Eve nodded as she got into the car. “Then why would he jump into-” She answered herself. “A false trail. So that we wouldn’t find his car.” A bold move, possibly a deadly move. Catherine and Gallo had followed him into the bayou and were trying to find him while lumbering blindly in the thick fog. Joe said it was lifting, but not enough.

Please, let us have a break in this damn fog.

“I’ll go slow. Hell, I have to go slow.” Joe had already started the car and hit the lights. “You keep an eye out. He could have come back to the bank anywhere along the road.”

She nodded, her eyes straining as they tried to pierce the thick layers of fog hovering on the bank. She rolled down the window so that she could better hear anyone moving in the water. Her heart was pounding, and the muscles of her stomach were clenched with fear.

She had a sudden memory of Bonnie’s face as she’d seen it earlier as they were driving here, drifting in the fog. Joe had thought that Eve might have imagined seeing the ghost of her daughter because of the stress she was under.

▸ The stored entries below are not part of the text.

Wybutosine-tRNA(Phe) biosynthesis in Mytilus coruscus

Class: tRNA modification. Proteins placed by automatic annotation (unreviewed entries).

Member: tRNA 4-demethylwyosine synthase (AdoMet-dependent) (EC 4.1.3.44). Genes: MCOR_3555 (A0A6J8A5F7), MCOR_34184 (A0A6J8CYE2)
  N(1)-methylguanosine(37) in tRNA(Phe) + pyruvate + S-adenosyl-L-methionine = 4-demethylwyosine(37) in tRNA(Phe) + 5'-deoxyadenosine + L-methionine + CO2 + H2O [RHEA:36347]
Member: tRNA(Phe) 7-[(3-amino-3-carboxypropyl)-4-demethylwyosine(37)-N(4)]-methyltransferase (EC 2.1.1.282). Genes: MCOR_28409 (A0A6J8CEV1)
  4-demethyl-7-[(3S)-3-amino-3-carboxypropyl]wyosine(37) in tRNA(Phe) + S-adenosyl-L-methionine = 7-[(3S)-3-amino-3-carboxypropyl]wyosine(37) in tRNA(Phe) + S-adenosyl-L-homocysteine + H(+) [RHEA:36635]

It wasn’t imagination. She had seen Bonnie, a spirit so sad that it had broken Eve’s heart. Such terrible sadness.

Why? Did Bonnie know what was going to happen and was sad for all of them. For what reason? The death of Jacobs?

Or the death of someone else, someone whose death Bonnie knew would hurt Eve? A chill went through her at the thought. Not Joe. Please God, not Joe. You’ve just given him a new lease on life. Not Catherine, who had hardly started to know the meaning of joy and had a son who needed her. Not Gallo, who had perhaps suffered more than all of them.